Monday, July 30, 2018

Glass half...?


For the days when you are upright and stringing together entire sentences, fragrant cardamom and Thai basil leaves are fantastic in a gin and tonic - reason enough to grow both (the cardamom overwinters indoors). I sip this while potting up perennials. I am ungardening. Unplanting. Pulling up roots. Today I did the deadly ones. Wolf's bane. Doll's eyes. I turned my eyes skywards and breathed deeply. Then washed my hands really well.

Sometimes you make like a grass and bend in the wind. And sometimes you lie flat with the covers over your head and howl.

Gradually, in-ground plants are being dug up and potted, fed, watered, and allowed to settle, ahead of our move. Plastic pots of all sizes have been donated by Michele, my friend who owns the wonderful Gowanus Nursery. She has also given me recycled soil, saving me a packet. We fetched the soil late on Sunday, after a day spent in the upstate woods. 

Sometime this month, probably in the last week, the plant party will happen. 

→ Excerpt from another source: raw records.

1,3-dimethylbenzene degradation to 3-methylbenzoate in an organism or community that the file does not name
Subsystem of Bl_obeum_A2162 (cumbof/muODE), a genome-scale metabolic model of an organism or community that the file does not name. It holds 7 reactions and 1 gene.

1. 4-hydroxybenzaldehyde:NAD+ oxidoreductase, EC 1.2.1.28
   H2O + NAD + p-Hydroxybenzaldehyde ⇌ 2 H+ + NADH + 4-Hydroxybenzoate  (cytosol)
   KEGG R01293; MetaNetX MNXR105209

2. Benzaldehyde:NAD+ oxidoreductase, EC 1.2.1.28
   H2O + NAD + Benzaldehyde ⇌ 2 H+ + NADH + Benzoate  (cytosol)
   KEGG R01419, R01486; MetaNetX MNXR96365

3. p-Methylbenzaldehyde:NADP+ oxidoreductase, EC 1.2.1.28
   H2O + NADP + p-Tolualdehyde ⇌ 2 H+ + NADPH + Toluate  (cytosol)
   Genes: NZ_DS483516_1_180
   KEGG R05289; MetaNetX MNXR109459

4. rxn03934, EC 1.2.1.28
   H2O + NADP + o-Tolualdehyde ⇌ 2 H+ + NADPH + o-Toluate  (cytosol)
   Genes: NZ_DS483516_1_180
   KEGG R05663; MetaNetX MNXR109745

5. rxn03935, EC 1.2.1.28
   H2O + NADP + m-Tolualdehyde ⇌ 2 H+ + NADPH + m-toluate  (cytosol)
   Genes: NZ_DS483516_1_180
   KEGG R05664; MetaNetX MNXR109746

6. Benzaldehyde dehydrogenase, EC 1.2.1.7
   H2O + NAD + m-Tolualdehyde ⇌ 2 H+ + NADH + m-toluate  (cytosol)
   Genes: NZ_DS483516_1_180
   MetaNetX MNXR94915

7. 3-hydroxybenzaldehyde:NAD+ oxidoreductase, EC 1.2.1.28
   H2O + NAD + 3-Hydroxybenzaldehyde ⇌ 2 H+ + NADH + 3-Hydroxybenzoate  (cytosol)
   KEGG R07667; MetaNetX MNXR111262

No, we don't have a move date (but the cut-off is the end of September) and no, we have not found the right space, yet. It will be a magical combination of the rent we can afford, the space we need, a neighborhood we like, and enough light that we don't want to slit our wrists. 


The Nicotiana (scented N. alata and pretty mutabilis) are in their second flush; I cut down their first flowering stalks about four weeks ago, and they sent more up. Don't let yours languish when those first flowers are spent: be brave, mow them down, and they will do it all over again. And again. The tall white cleome are transplants from the pots at our front door, on the opposite side of the house. They are much happier here in the back garden, with less heat. They are very thirsty plants, and I have to water them every day.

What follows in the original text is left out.